Shock efficacy of an extravascular ICD in a patient with Brugada syndrome

https://doi.org/10.1007/s00392-025-02625-4

Livia Dingemann (Tübingen)1, R. Berger (Tübingen)2, C. Scheckenbach (Tübingen)1, M. Senel (Tübingen)1, M. Gawaz (Tübingen)3, K. A. L. Müller (Tübingen)3

1Universitätsklinikum Tübingen Innere Medizin III, Kardiologie und Angiologie Tübingen, Deutschland; 2Universitätsklinikum Tübingen Klinik für Thorax-, Herz- Gefäßchirurgie Tübingen, Deutschland; 3Universitätsklinikum Tübingen Innere Medizin III, Kardiologie und Kreislauferkrankungen Tübingen, Deutschland

 

Background: Brugada syndrome (BS) is associated with an increased risk of sudden cardiac death due to ventricular arrhythmias and ventricular fibrillation (VF). The extravascular implantable cardioverter-defibrillator (EV-ICD) is an alternative especially for young patients to prevent sudden cardiac death and provides in comparison to subcutaneous ICD systems pacing therapies (e.g. ATP). Defibrillation threshold testing (DFT) during implantation is recommended. Brugada patients are known to have higher rates of unsuccessful internal defibrillation. So far, no data exists on the safety and efficacy of the novel EV-ICD in this patient population.
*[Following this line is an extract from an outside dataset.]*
Gene lists read by software from the paper's tables and supplementary files (Rummagene). Names were converted to human gene symbols, whatever the organism studied; row order is not kept.

Genes (1079): A2ML1, AADAC, AADACL2, ABCA12, ABCA5, ABHD12B, ABHD5, ABI3BP, ABLIM1, ABTB3, ACAA2, ACER1, ACKR1, ACKR4, ACP3, ACSBG1, ACSS1, ACTR3C, ADAM2, ADAM33, ADAMTS15, ADAMTS2, ADCY2, ADCYAP1, ADGRD1, ADGRF4, ADGRL3, ADH1B, ADIPOQ, ADIRF, ADM5, ADTRP, AGR2, AHNAK, AHNAK2, AKR1B10, AKR1C1, AKR1C2, AKR1C3, ALDH3A1, ALDH3B2, ALOX12, ALOX12B, ALOX15, ALOX15B, ALOXE3, ALS2CL, ANAPC5, ANK2, ANK3, ANKRD22, ANKRD30BL, ANKRD35, ANO1, ANO9, ANXA1, ANXA3, ANXA8, ANXA8L1, ANXA9, AOPEP, AP1G2, AP1M2, APCDD1, APELA, AQP3, AQP5, AR, AREG, ARG1, ARHGEF28, ARHGEF37, ARHGEF4, ARHGEF40, ARID2, ARK2C, ARMC8, ASAP3, ASPA, ASPN, ASPRV1, ASS1, ATP13A4, ATP2C2, ATP6V0A4, ATP6V1B1, ATP6V1C2, AUTS2, AWAT1, AZGP1, BASP1, BBOX1, BCAN, BCL11A, BCL11B, BCL2L10, BDKRB2, BHMT2, BICDL2, BMAL2, BNC1, BNIPL, BOC, BPIFC, BPY2, BSPRY, BTBD18, BTC, C11orf52, C15orf62, C19orf33, C1QTNF12, C1QTNF7, C1orf116, C1orf210, C1orf56, C5orf46, C5orf63, C6orf132, C6orf141, CA12, CA2, CA6, CACNB2, CACNB4, CALML3, CALML5, CAMK1D, CAMSAP3, CAPNS2, CARD18, CASP14, CASZ1, CBLC, CCAR1, CCBE1, CCDC3, CCDC68, CCDC7, CCDC80, CCDC85A, CCL19, CCL22, CCL27, CCN5, CCN6, CD1A, CD1B, CD1C, CD207, CD24, CD36, CDA, CDC50B, CDH1, CDH13, CDH26, CDH3, CDHR1, CDS1, CDSN, CEACAM19, CEACAM5, CEACAM6, CEP126, CEP57L1, CEP68, CERS3, CES4A, CFAP251, CFAP70, CFD, CFLAR, CFP, CFTR, CGB7, CGNL1, CHAD, CHI3L1, CHMP4C, CHP2, CIDEA, CKMT1A, CKMT1B, CLCA2, CLCA4, CLDN1, CLDN4, CLDN8, CLEC12B, CLEC2B, CLEC3B, CLEC4G, CLIC3, CLIP1, CLTB, CMA1, CMKLR2, CNFN, CNGB1, CNKSR1, CNTN1, COBL, COG2, COL13A1, COL17A1, COL1A1, COL1A2, COL20A1, COL21A1, COL3A1, COL4A5, COL4A6, COL6A5, COL6A6, COL7A1, COL8A2, COPB1, CORIN, COXFA4L2, CPA1, CPA3, CPA4, CPZ, CRABP2, CRB3, CRCT1, CRIP1, CRISP3, CRY2, CRYBG2, CSMD1, CST6, CSTA, CTNNBIP1, CTRB1, CTRB2, CTSG, CTSV, CWH43, CX3CR1, CXADR, CXCL14, CYB5R2, CYLC1, CYP26B1, CYP27C1, CYP2C18, CYP2E1, CYP39A1, CYP3A5, CYP3A7-CYP3A51P, CYP4B1, CYP4F12, CYP4F2, CYP4F22, CYP4F3, CYP4F8, CYP7B1, CYSRT1, DAAM1, DACH1, DAPL1, DAZ1, DAZ2, DAZ3, DAZ4, DCD, DCLK1, DCN, DDX17, DDX50, DEFB1, DEFB103A, DEFB103B, DEFB4A, DEFB4B, DEGS2, DENND2C, DGAT2, DHCR7, DIO2, DKK3, DLG5, DLX3, DLX5, DMKN, DNASE1L2, DNASE1L3, DPP10, DPP6, DPT, DSC1, DSC2, DSC3, DSG1, DSG3, DSP, DST, DUOX1, DUOX2, DUOXA1, DUX1, DUX3, DUX5, DYNLRB2, ECE2, ECHDC2, ECM2, EDNRA, EFCAB6, EFHB, EFNA3, EFS, EGFR, EGLN3, EHF, EIF1AY, EIF3F, ELF5, ELL2, ELMO3, ELMOD1, ELOVL3, ELOVL4, ELOVL7, EMCN, EML1, EMP2, EMX2, ENDOU, EPB41L4A, EPB41L4B, EPB41L5, EPCAM, EPG5, EPHB6, EPHX3, EPN3, EPPK1, EPS8L1, EPS8L2, EREG, ERICH5, ESRP1, ESRP2, ESYT3, ETS2, EVPL, EXOSC7, EXPH5, EYA2, F2RL1, F2RL2, F3, FA2H, FAAH2, FABP5, FAM107A, FAM110C, FAM153A, FAT2, FBLN1, FBLN2, FBLN5, FBN1, FBXL13, FBXL8, FCER1A, FCGBP, FERMT1, FETUB, FGF18, FGFBP1, FGFR2, FGFR3, FLG, FLG2, FMO1, FOXN1, FOXP4, FOXQ1, FRZB, FXYD3, FZD10, GABRE, GADD45GIP1, GALK1, GALNT6, GAN, GATA3, GBP6, GDA, GDPD3, GFRA1, GGT6, GIPC2, GJA1, GJB2, GJB3, GJB5, GJB6, GLB1L3, GLDN, GLS2, GLTP, GMPR, GNAL, GNLY, GP1BB, GPAT2, GPC1, GPD1, GPLD1, GPM6A, GPR15LG, GPR17, GPR78, GPR87, GPT2, GPX2, GRAMD2B, GREM1, GREP1, GRHL1, GRHL2, GRHL3, GRIA3, GRIN2A, GRTP1, GSDMC, GSTA3, GSTA4, GSTO2, GTF2IRD2, HAL, HAS3, HAUS7, HCAR3, HEBP2, HES2, HGD, HIP1R, HLA-DQB2, HLA-DRB4, HLF, HMGCLL1, HMGCS2, HOOK1, HOPX, HOXA9, HPGD, HR, HS3ST6, HSD11B2, HSD17B2, HSD3B1, HSDL2, HSPB2, HSPB8, HTRA1, HYAL4, ID1, ID4, IDE, IFFO2, IFI27, IFNLR1, IGFL1, IGFL2, IL17B, IL18, IL1R2, IL1RN, IL20RA, IL20RB, IL22RA1, IL22RA2, IL26, IL36G, IL36R, IL36RN, IL37, IL38, IMPA2, INA, INAVA, IRF6, IRX1, IRX2, IRX3, IRX4, IRX5, ITGB4, ITGB6, ITGBL1, IVL, JAG2, JMJD7-PLA2G4B, JUP, KCNC2, KCND3, KCNIP3, KCNJ12, KCNJ18, KCNK1, KCNK6, KCNK7, KCTD11, KCTD4, KDF1, KDM4C, KDSR, KIAA0513, KIAA1217, KIAA1671, KIF1C, KIF24, KIT, KITLG, KLC3, KLF4, KLF5, KLF8, KLK10, KLK11, KLK12, KLK13, KLK5, KLK6, KLK7, KLK8, KLK9, KPLCE, KREMEN1, KRT1, KRT10, KRT14, KRT15, KRT16, KRT17, KRT19, KRT2, KRT23, KRT27, KRT31, KRT33A, KRT34, KRT35, KRT5, KRT6A, KRT6B, KRT6C, KRT7, KRT75, KRT77, KRT78, KRT79, KRT8, KRT80, KRT9, KRTAP17-1, KRTDAP, KY, LAD1, LAMA2, LAMA3, LAMB3, LAMB4, LAMC2, LAMP3, LCE1B, LCE2B, LCE3D, LCN2, LFNG, LGALS2, LGALS7, LGALS7B, LGALSL, LGR5, LGR6, LIMK2, LLGL2, LMO7, LNX1, LOC100653049, LPAR3, LRATD1, LRG1, LRRC15, LRRC2, LRRC8E, LRRN1, LRRN4CL, LSR, LTB4R, LTC4S, LTF, LY6D, LY6G6C, LY6K, LYNX1, LYPD3, LYPD5, LYPD6B, MAB21L3, MAB21L4, MACF1, MAF, MAGI1, MAL, MAL2, MALL, MAOA, MAP2, MAP7, MAPK13, MARCHF3, MARVELD2, MARVELD3, MASP1, MAST4, MDN1, ME1, MEAK7, MEGF6, MEOX1, MFAP3L, MFAP4, MFAP5, MGST1, MICAL2, MMP1, MMP10, MMP13, MMP28, MMP3, MOGAT1, MPP7, MPZL2, MPZL3, MR1, MS4A2, MSMB, MSS51, MST1R, MSTN, MUC1, MUC15, MUC20, MUCL1, MUSK, MXRA5, MYLK3, MYO5B, MYOF, MYZAP, NANOG, NAV3, NCKAP5, NDRG4, NEBL, NECTIN4, NEXMIF, NFATC2, NFIB, NFIX, NGEF, NHS, NHSL3, NIPAL1, NIPAL2, NIPAL4, NKAPL, NKD2, NKTR, NLGN4Y, NLRP1, NLRP2, NMU, NOS1, NPNT, NSD1, NTF4, NTRK2, NUP153, OCLN, OGA, OGN, OLFM1, OLFML2A, OMD, OSR1, OSR2, OTUB2, OVOL1, P2RY14, PADI1, PAK6, PALMD, PAPPA, PARD6G, PARM1, PATJ, PBX1, PCCB, PCDH19, PCDHGB7, PCP4, PCP4L1, PCSK2, PDE4DIP, PDGFRA, PDLIM4, PDLIM5, PDZD2, PDZK1, PDZK1IP1, PER2, PERP, PGC, PHLDB2, PI3, PID1, PIP, PITPNM3, PITX1, PKNOX2, PKP1, PKP3, PLA2G3, PLA2G4B, PLA2R1, PLAC9, PLAGL1, PLEKHA6, PLIN1, PLIN4, PLLP, PLSCR1, PLSCR2, PLXDC2, PLXNA4, PM20D1, PMEPA1, PMP22, PNLIP, PNLIPRP3, POF1B, POGK, POLR3E, PON3, POSTN, POU2F3, PPL, PPM1J, PPP1R12B, PPP1R13L, PPP1R14C, PPP1R36, PPP2R2C, PRDM16, PRDM6, PRELP, PROM2, PRRG4, PRRX2, PRSS2, PRSS23, PRSS27, PRSS3, PRSS53, PRSS8, PSAPL1, PSMG4, PSORS1C2, PTGER3, PTGFR, PTGS1, PTK6, PTN, PTPN21, PTPN3, PTPRF, PYDC1, QSOX1, RAB25, RAB27B, RAB3B, RAB3IP, RAB7B, RAET1E, RALGAPA2, RAPGEFL1, RASSF10, RASSF4, RASSF6, RBM46, RCAN2, RDH12, RDH13, RERG, RERGL, RFPL1, RGCC, RGS13, RHBDL2, RHCG, RHEX, RHOD, RHOV, RIMS3, RIPOR3, RNASE7, RNF125, RNF128, RNF180, RNF217, RNF39, RNPC3, RORA, RPP30, RPTN, RSPO4, RUNX1T1, S100A10, S100A12, S100A14, S100A2, S100A4, S100A7, S100A7A, S100A8, S100A9, S100P, S1PR5, SAA1, SAA2, SACK1A, SACK1B, SACK1C, SACK1F, SACK1G, SACK1H, SARM1, SBSN, SCARA5, SCEL, SCGB1D2, SCGB2A1, SCGB2A2, SCIN, SCN4B, SCNN1A, SCNN1B, SCNN1G, SCUBE2, SDC1, SDCBP2, SDK2, SDR16C5, SDR42E1, SDR9C7, SELE, SEMA6A, SEPTIN5, SERPINA12, SERPINB13, SERPINB2, SERPINB3, SERPINB4, SERPINB5, SERPINB6, SERPINB7, SERTAD4, SFN, SFRP2, SFRP5, SFTPD, SGPP2, SH2D3A, SH3BP2, SH3D19, SH3RF2, SHANK2, SHC3, SIM1, SLC15A1, SLC16A10, SLC16A14, SLC17A1, SLC18A2, SLC1A6, SLC22A23, SLC22A3, SLC24A3, SLC25A42, SLC26A9, SLC27A2, SLC28A3, SLC2A12, SLC30A10, SLC39A2, SLC46A2, SLC4A11, SLC5A1, SLC60A1, SLC6A14, SLC6A2, SLIT3, SLITRK4, SLITRK6, SLPI, SLURP1, SMAD1, SMIM5, SMOC2, SMPD3, SOSTDC1, SOX15, SOX7, SOX9, SPATA18, SPIB, SPINK5, SPINK6, SPINK7, SPINT1, SPINT2, SPON1, SPRR1A, SPRR1B, SPRR2B, SPRR2G, SPRR3, SPRR4, SPTLC3, SPTSSB, SRD5A1, SRGAP2, ST6GALNAC1, STAP2, STARD5, STEAP4, STMN2, STON2, STX19, STYK1, SULT1E1, SULT2B1, SUSD4, SVEP1, SYCP1, SYNE1, SYTL1, SYTL3, TACC2, TACR1, TACSTD2, TBX1, TC2N, TCHH, TCN1, TCP11L2, TENM2, TENM4, TENT5B, TFAP2B, TFAP2C, TFCP2L1, TGM1, TGM3, THBS2, THRAP3, THRB, THRSP, TIAM1, TIMP4, TINCR, TIPE3, TJP2, TLK2, TM4SF1, TMC5, TMEM154, TMEM184A, TMEM213, TMEM40, TMEM45A, TMEM45B, TMEM79, TMPRSS11D, TMPRSS11E, TMPRSS13, TMPRSS4, TNC, TNFRSF17, TNFSF10, TNN, TNS4, TNXB, TOP6BL, TOX3, TP53AIP1, TP63, TPD52L1, TPPP, TPPP3, TPRG1, TPSAB1, TPSB2, TREX2, TRIM10, TRIM29, TRIM7, TRIM73, TRPC6, TRPM1, TSGA10IP, TST, TTC22, TTC9, TUBA4A, TUFT1, TWIST2, TXNRD1, TYRP1, UBE2I, UBE2QL1, UGT1A1, UGT1A10, UGT1A3, UGT1A4, UGT1A5, UGT1A6, UGT1A7, UGT1A8, UGT1A9, UNC93A, USP2, USP9Y, UTY, VIP, VIPR1, VSIG10L, VSNL1, VSTM4, WDFY2, WFDC12, WFDC5, WIF1, WNK2, WNT16, WNT2B, WNT3, WNT4, WNT5A, WNT5B, XG, XKRX, XPNPEP2, YME1L1, ZBTB20, ZBTB7C, ZDHHC11, ZFP42, ZFY, ZG16B, ZNF185, ZNF277, ZNF292, ZNF296, ZNF620, ZNF662, ZNF677, ZNF750, ZNF80, ZNRF1
Column: 12916_2017_851_MOESM1_ESM.xls-S17-Unnamed_23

Summary: We report a case of a 36-year-old asymptomatic man with BS who underwent implantation of an EV-ICD for primary prevention.  The patient had a family history of sudden cardiac death in his newborn daughter and pathogenic variant in SCNA5 associated with BS. Ajmalin testing revealed a typical type 1 ECG. During the procedure of EV-ICD implantation induced VF could not be terminated by the device with up to 40 joules despite repositioning of the generator. Finally, external defibrillation with 360 joules terminated the episode. Three weeks after surgery we successfully repeated DFT testing proving shock efficacy with 20 joules.

Discussion:  BS is associated with elevated DFT. In our case although initial DFT testing failed repeated testing after wound healing proved safe function of the EV-ICD. We have therefore shown that for BS patients EV-ICD can be a reliable treatment to prevent sudden cardiac death.